When data is accessed for the first time, it is normally fetched from slower sources, such as a database or an external service, and then a copy of that data is stored in cache memory. If the same data is requested again, the system checks whether it is in the cache. If so, the data is delivered quickly from the cache, thus avoiding searching the sources.
Finally, it is possible to use cache expiration or invalidation policies that act periodically to update or remove data from the cache, for data consistency and allowing only the most relevant data to take up space.
Implementing In-Memory Caching
In this post, we will create a simple API to manage temperature data. We will use SQL Server to record and retrieve this data, and then we will check the performance of queries using the in-memory cache.
You can access the complete code here: Weather Forecast API Source code.
Prerequisites
You must have the latest version of .NET. This post uses Version 8.0.
You also need a pre-configured local SQL Server connection. You may use any other database, but this post’s example uses SQL Server together with the Entity Framework Core.
Creating the Application and Installing the Dependencies
To create the sample application, you can use the following command:
dotnet new web -n WeatherForecastAPI
To install the NuGet packages you can use the commands below:
dotnet add package Microsoft.Extensions.Caching.Memory
dotnet add package Microsoft.EntityFrameworkCore.InMemory
dotnet add package Microsoft.EntityFrameworkCore.SqlServer
dotnet add package Microsoft.EntityFrameworkCore.Tools
dotnet add package Bogus
Creating the Entity
Open the project with your favorite IDE. Create a new folder called “Models” and inside it create the following class:
namespace WeatherForecastAPI.Models;
public class WeatherForecast
{
public int Id { get; set; }
public string City { get; set; }
public double TemperatureC { get; set; }
public string Summary { get; set; }
public DateTime Date { get; set; }
}
Creating the Context Class
This example uses EF Core, so we need to create a class to extend the DbContext class. For that, create a new folder called “Data” and inside it create the class below:
using Bogus;
using Microsoft.EntityFrameworkCore;
using WeatherForecastAPI.Models;
namespace WeatherForecastAPI.Data;
public class WeatherForecastDbContext : DbContext
{
public WeatherForecastDbContext(DbContextOptions<WeatherForecastDbContext> options) : base(options) { }
public DbSet<WeatherForecast> WeatherForecasts { get; set; }
public void SeedDatabase(int numberOfRecords)
{
if (WeatherForecasts.Any())
return;
var summaries = new[] { "Freezing", "Bracing", "Chilly", "Cool", "Mild", "Warm", "Balmy", "Hot", "Sweltering", "Scorching" };
var faker = new Faker<WeatherForecast>()
.RuleFor(w => w.City, f => f.Address.City())

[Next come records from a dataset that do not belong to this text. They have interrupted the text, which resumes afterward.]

- 4.1708e-06 prot_A0A0A8L845 [cytoplasm] + pmet_r_0113 [mitochondrion] → acetyl-CoA [mitochondrion] + AMP [mitochondrion] + diphosphate [mitochondrion]. acetyl-CoA synthetase (No1), encoded by A0A0A8L845_9SACH.
- 4.1708e-06 prot_A0A0A8L7A8 [cytoplasm] + pmet_r_0113 [mitochondrion] → acetyl-CoA [mitochondrion] + AMP [mitochondrion] + diphosphate [mitochondrion]. acetyl-CoA synthetase (No2), encoded by A0A0A8L7A8_9SACH.
- acetate + ATP + CoA → pmet_r_0114 in the nucleus. acetyl-CoA synthetase nuclear (arm), encoded by A0A0A8L845_9SACH or A0A0A8L7A8_9SACH.
- 4.1708e-06 prot_A0A0A8L845 [cytoplasm] + pmet_r_0114 [nucleus] → acetyl-CoA [nucleus] + AMP [nucleus] + diphosphate [nucleus]. acetyl-CoA synthetase nuclear (No1), encoded by A0A0A8L845_9SACH.
- 4.1708e-06 prot_A0A0A8L7A8 [cytoplasm] + pmet_r_0114 [nucleus] → acetyl-CoA [nucleus] + AMP [nucleus] + diphosphate [nucleus]. acetyl-CoA synthetase nuclear (No2), encoded by A0A0A8L7A8_9SACH.
- 2-methylbutanal + H+ + NADH → pmet_r_0166 in the cytoplasm. aldehyde dehydrogenase (2-methylbutanol, NAD) (arm), encoded by A0A0A8L6F5_9SACH or A0A0A8LDF2_9SACH or A0A0A8LDF2_9SACH or A0A0A8LCQ6_9SACH or A0A0A8LDF2_9SACH.
- pmet_r_0166 + 8.0515e-06 prot_A0A0A8L6F5 → 2-methylbutanol + NAD in the cytoplasm. aldehyde dehydrogenase (2-methylbutanol, NAD) (No1), encoded by A0A0A8L6F5_9SACH.
- pmet_r_0166 + 8.0515e-06 prot_A0A0A8LDF2 → 2-methylbutanol + NAD in the cytoplasm. aldehyde dehydrogenase (2-methylbutanol, NAD) (No2), encoded by A0A0A8LDF2_9SACH.
- pmet_r_0166 + 8.0515e-06 prot_A0A0A8LCQ6 → 2-methylbutanol + NAD in the cytoplasm. aldehyde dehydrogenase (2-methylbutanol, NAD) (No3), encoded by A0A0A8LDF2_9SACH.
- H+ + NADH + phenylacetaldehyde → pmet_r_0169 in the cytoplasm. aldehyde dehydrogenase (2-phenylethanol, NAD) (arm), encoded by A0A0A8L6F5_9SACH or A0A0A8LDF2_9SACH or A0A0A8LDF2_9SACH or A0A0A8LCQ6_9SACH or A0A0A8LDF2_9SACH.
- 8.0515e-06 prot_A0A0A8L6F5 + pmet_r_0169 → 2-phenylethanol + NAD in the cytoplasm. aldehyde dehydrogenase (2-phenylethanol, NAD) (No1), encoded by A0A0A8L6F5_9SACH.
- 8.0515e-06 prot_A0A0A8LDF2 + pmet_r_0169 → 2-phenylethanol + NAD in the cytoplasm. aldehyde dehydrogenase (2-phenylethanol, NAD) (No2), encoded by A0A0A8LDF2_9SACH.
- 8.0515e-06 prot_A0A0A8LCQ6 + pmet_r_0169 → 2-phenylethanol + NAD in the cytoplasm. aldehyde dehydrogenase (2-phenylethanol, NAD) (No3), encoded by A0A0A8LDF2_9SACH.
- 3-methylbutanal + H+ + NADH → pmet_r_0179 in the cytoplasm. aldehyde dehydrogenase (isoamyl alcohol, NAD) (arm), encoded by A0A0A8L6F5_9SACH or A0A0A8LDF2_9SACH or A0A0A8LDF2_9SACH or A0A0A8LCQ6_9SACH or A0A0A8LDF2_9SACH.
- 8.0515e-06 prot_A0A0A8L6F5 + pmet_r_0179 → isoamylol + NAD in the cytoplasm. aldehyde dehydrogenase (isoamyl alcohol, NAD) (No1), encoded by A0A0A8L6F5_9SACH.
- 8.0515e-06 prot_A0A0A8LDF2 + pmet_r_0179 → isoamylol + NAD in the cytoplasm. aldehyde dehydrogenase (isoamyl alcohol, NAD) (No2), encoded by A0A0A8LDF2_9SACH.
- 8.0515e-06 prot_A0A0A8LCQ6 + pmet_r_0179 → isoamylol + NAD in the cytoplasm. aldehyde dehydrogenase (isoamyl alcohol, NAD) (No3), encoded by A0A0A8LDF2_9SACH.
- H+ + isobutyraldehyde + NADH → pmet_r_0182 in the cytoplasm. aldehyde dehydrogenase (isobutyl alcohol, NAD) (arm), encoded by A0A0A8L6F5_9SACH or A0A0A8LDF2_9SACH or A0A0A8LDF2_9SACH or A0A0A8LCQ6_9SACH or A0A0A8LDF2_9SACH.
- 8.0515e-06 prot_A0A0A8L6F5 + pmet_r_0182 → isobutanol + NAD in the cytoplasm. aldehyde dehydrogenase (isobutyl alcohol, NAD) (No1), encoded by A0A0A8L6F5_9SACH.
- 8.0515e-06 prot_A0A0A8LDF2 + pmet_r_0182 → isobutanol + NAD in the cytoplasm. aldehyde dehydrogenase (isobutyl alcohol, NAD) (No2), encoded by A0A0A8LDF2_9SACH.
- 8.0515e-06 prot_A0A0A8LCQ6 + pmet_r_0182 → isobutanol + NAD in the cytoplasm. aldehyde dehydrogenase (isobutyl alcohol, NAD) (No3), encoded by A0A0A8LDF2_9SACH.
- H+ + indol-3-ylacetaldehyde + NADH → pmet_r_0186 in the cytoplasm. aldehyde dehydrogenase (tryptophol, NAD) (arm), encoded by A0A0A8L6F5_9SACH or A0A0A8LDF2_9SACH or A0A0A8LDF2_9SACH or A0A0A8LCQ6_9SACH or A0A0A8LDF2_9SACH.
- 8.0515e-06 prot_A0A0A8L6F5 + pmet_r_0186 → NAD + tryptophol in the cytoplasm. aldehyde dehydrogenase (tryptophol, NAD) (No1), encoded by A0A0A8L6F5_9SACH.
- 8.0515e-06 prot_A0A0A8LDF2 + pmet_r_0186 → NAD + tryptophol in the cytoplasm. aldehyde dehydrogenase (tryptophol, NAD) (No2), encoded by A0A0A8LDF2_9SACH.
- 8.0515e-06 prot_A0A0A8LCQ6 + pmet_r_0186 → NAD + tryptophol in the cytoplasm. aldehyde dehydrogenase (tryptophol, NAD) (No3), encoded by A0A0A8LDF2_9SACH.
- 2 hydrogen peroxide + 2.2222e-09 prot_A0A0A8L4D5 → 2 H2O + oxygen in the cytoplasm. catalase (No1), encoded by A0A0A8L4D5_9SACH.
- 2 hydrogen peroxide [peroxisome] + 2.2222e-09 prot_A0A0A8L6D6 [cytoplasm] → 2 H2O [peroxisome] + oxygen [peroxisome]. catalase (No1), encoded by A0A0A8L6D6_9SACH.
- ATP + D-fructose + 4.9781e-06 prot_A0A0A8L6Q3 → ADP + D-fructose 6-phosphate + H+ in the cytoplasm. hexokinase (D-fructose:ATP) (No1), encoded by A0A0A8L6Q3_9SACH.
- ATP + D-glucose → pmet_r_0534 in the cytoplasm. hexokinase (D-glucose:ATP) (arm), encoded by A0A0A8L3A2_9SACH or A0A0A8L6Q3_9SACH.
- pmet_r_0534 + 4.9781e-06 prot_A0A0A8L3A2 → ADP + D-glucose 6-phosphate + H+ in the cytoplasm. hexokinase (D-glucose:ATP) (No1), encoded by A0A0A8L3A2_9SACH.
- 4.9781e-06 prot_A0A0A8L6Q3 + pmet_r_0534 → ADP + D-glucose 6-phosphate + H+ in the cytoplasm. hexokinase (D-glucose:ATP) (No2), encoded by A0A0A8L6Q3_9SACH.
- ATP + D-mannose + 4.9781e-06 prot_A0A0A8L6Q3 → ADP + D-mannose 6-phosphate + H+ in the cytoplasm. hexokinase (D-mannose:ATP) (No1), encoded by A0A0A8L6Q3_9SACH.
- isocitrate + NADP(+) → pmet_r_0661 in the peroxisome. isocitrate dehydrogenase (NADP+), peroxisomal (arm), encoded by A0A0A8L1Q0_9SACH or A0A0A8LCA9_9SACH.
- 4.7646e-06 prot_A0A0A8L1Q0 [cytoplasm] + pmet_r_0661 [peroxisome] → 2-oxoglutarate [peroxisome] + CO2 [peroxisome] + NADPH [peroxisome]. isocitrate dehydrogenase (NADP+), peroxisomal (No1), encoded by A0A0A8L1Q0_9SACH.
- 2-oxoglutarate + L-aspartate → L-glutamate + oxaloacetate in the peroxisome. aspartate transaminase (EC 2.6.1.1), encoded by A0A0A8LBA8_9SACH.
- 3-(4-hydroxyphenyl)pyruvate + L-glutamate → 2-oxoglutarate + L-tyrosine in the peroxisome. tyrosine transaminase (EC 2.6.1.1), encoded by A0A0A8LBA8_9SACH.
- 2-oxoglutarate + erythro-4-hydroxy-L-glutamic acid → 4-hydroxy-2-oxoglutarate + L-glutamate in the peroxisome. L-erythro-4-hydroxyglutamate:2-oxoglutarate aminotransferase (EC 2.6.1.1), encoded by A0A0A8LBA8_9SACH.
- L-glutamate + oxaloacetate → 2-oxoglutarate + L-aspartate in the peroxisome. aspartate transaminase (reversible) (EC 2.6.1.1), encoded by A0A0A8LBA8_9SACH.
- acetyl-CoA + H2O + oxaloacetate → citrate + CoA + H+ in the peroxisome. citrate synthase, peroxisomal (EC 2.3.3.16), encoded by A0A0A8L982_9SACH.
- H+ [peroxisome] + NADH [peroxisome] + oxaloacetate [peroxisome] + 6.101e-08 prot_A0A0A8KZ26 [cytoplasm] → (S)-malate [peroxisome] + NAD [peroxisome]. malate dehydrogenase, peroxisomal (reversible) (No1), encoded by A0A0A8KZ26_9SACH.
- (S)-malate [peroxisome] + NAD [peroxisome] + 1.5432e-05 prot_A0A0A8KZ26 [cytoplasm] → H+ [peroxisome] + NADH [peroxisome] + oxaloacetate [peroxisome]. malate dehydrogenase, peroxisomal (No1), encoded by A0A0A8KZ26_9SACH.
- 4.7646e-06 prot_A0A0A8LCA9 [cytoplasm] + pmet_r_0661 [peroxisome] → 2-oxoglutarate [peroxisome] + CO2 [peroxisome] + NADPH [peroxisome]. isocitrate dehydrogenase (NADP+), peroxisomal (No2), encoded by A0A0A8LCA9_9SACH.
- L-threonine [mitochondrion] + 9.6787e-07 prot_A0A0A8LA40 [cytoplasm] → 2-oxobutanoate [mitochondrion] + ammonium [mitochondrion]. L-threonine deaminase (No1), encoded by A0A0A8LA40_9SACH.
- acetyl-CoA [peroxisome] + glyoxylate [peroxisome] + H2O [peroxisome] + 9.992e-06 prot_A0A0A8LBH9 [cytoplasm] → (S)-malate [peroxisome] + CoA [peroxisome] + H+ [peroxisome]. malate synthase (No1), encoded by A0A0A8LBH9_9SACH.
- 5,10-methenyl-THF [mitochondrion] + H2O [mitochondrion] + 3.0899e-07 prot_A0A0A8L2H2 [cytoplasm] + 3.0899e-07 prot_A0A0A8L4J6 [cytoplasm] + 3.0899e-07 prot_A0A0A8L6L8 [cytoplasm] + 3.0899e-07 prot_A0A0A8L8C1 [cytoplasm] → 5-formyltetrahydrofolic acid [mitochondrion] + H+ [mitochondrion]. tetrahydrofolate aminomethyltransferase (No1), encoded by A0A0A8L8C1_9SACH and A0A0A8L2H2_9SACH and A0A0A8L4J6_9SACH and A0A0A8L6L8_9SACH.
- glyoxylate + L-alanine → L-glycine + pyruvate in the cytoplasm. alanine glyoxylate aminotransferase (EC 2.6.1.44), encoded by A0A0A8LCD5_9SACH.
- isocitrate → glyoxylate + succinate in the cytoplasm. isocitrate lyase (EC 4.1.3.1, 4.1.3.30), encoded by A0A0A8L1Z7_9SACH.
- citrate → pmet_r_0303 in the cytoplasm. citrate to cis-aconitate(3-), cytoplasmic (arm), encoded by A0A0A8L506_9SACH or A0A0A8L3X5_9SACH.
- 1.382e-10 prot_A0A0A8L506 + pmet_r_0303 → cis-aconitate + H2O in the cytoplasm. citrate to cis-aconitate(3-), cytoplasmic (No1), encoded by A0A0A8L506_9SACH.
- cis-aconitate + H2O → pmet_r_2305 in the cytoplasm. cis-aconitate(3-) to isocitrate (arm), encoded by A0A0A8L506_9SACH or A0A0A8L3X5_9SACH.
- 1.382e-10 prot_A0A0A8L506 + pmet_r_2305 → isocitrate in the cytoplasm. cis-aconitate(3-) to isocitrate (No1), encoded by A0A0A8L506_9SACH.
- isocitrate → pmet_r_2305_REV in the cytoplasm. cis-aconitate(3-) to isocitrate (reversible) (arm), encoded by A0A0A8L506_9SACH or A0A0A8L3X5_9SACH.
- 1.382e-10 prot_A0A0A8L506 + pmet_r_2305_REV → cis-aconitate + H2O in the cytoplasm. cis-aconitate(3-) to isocitrate (reversible) (No1), encoded by A0A0A8L506_9SACH.
- cis-aconitate + H2O → pmet_r_0303_REV in the cytoplasm. citrate to cis-aconitate(3-), cytoplasmic (reversible) (arm), encoded by A0A0A8L506_9SACH or A0A0A8L3X5_9SACH.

.RuleFor(w => w.TemperatureC, f => f.Random.Double(-20, 55))
.RuleFor(w => w.Summary, f => f.PickRandom(summaries))
.RuleFor(w => w.Date, f => f.Date.Past(0));
var weatherData = faker.Generate(numberOfRecords);
WeatherForecasts.AddRange(weatherData);
SaveChanges();
}
}
Note that here we defined a database context called WeatherForecastDbContext, where the method SeedDatabase(int numberOfRecords) is declared to fill the database with dummy data using the Bogus library.
First, the method checks whether there are already records in the weather forecast table. If they exist, the method returns without doing anything, preventing data duplication.
The method then defines an array of weather forecast summaries, such as Freezing, Hot and Mild. Next, the Faker<WeatherForecast> class instance is configured to generate WeatherForecast objects with random values for the city, temperature, summary and date properties. The temperature is generated within a specific range (-20 to 55 degrees Celsius), and the date is a random one in the past.
This data will be used to verify the functioning of the in-memory cache later on.
Creating the Database Configurations and the API Endpoints
The next step is to declare the connection string settings and the endpoint that will implement the use of data in the in-memory cache.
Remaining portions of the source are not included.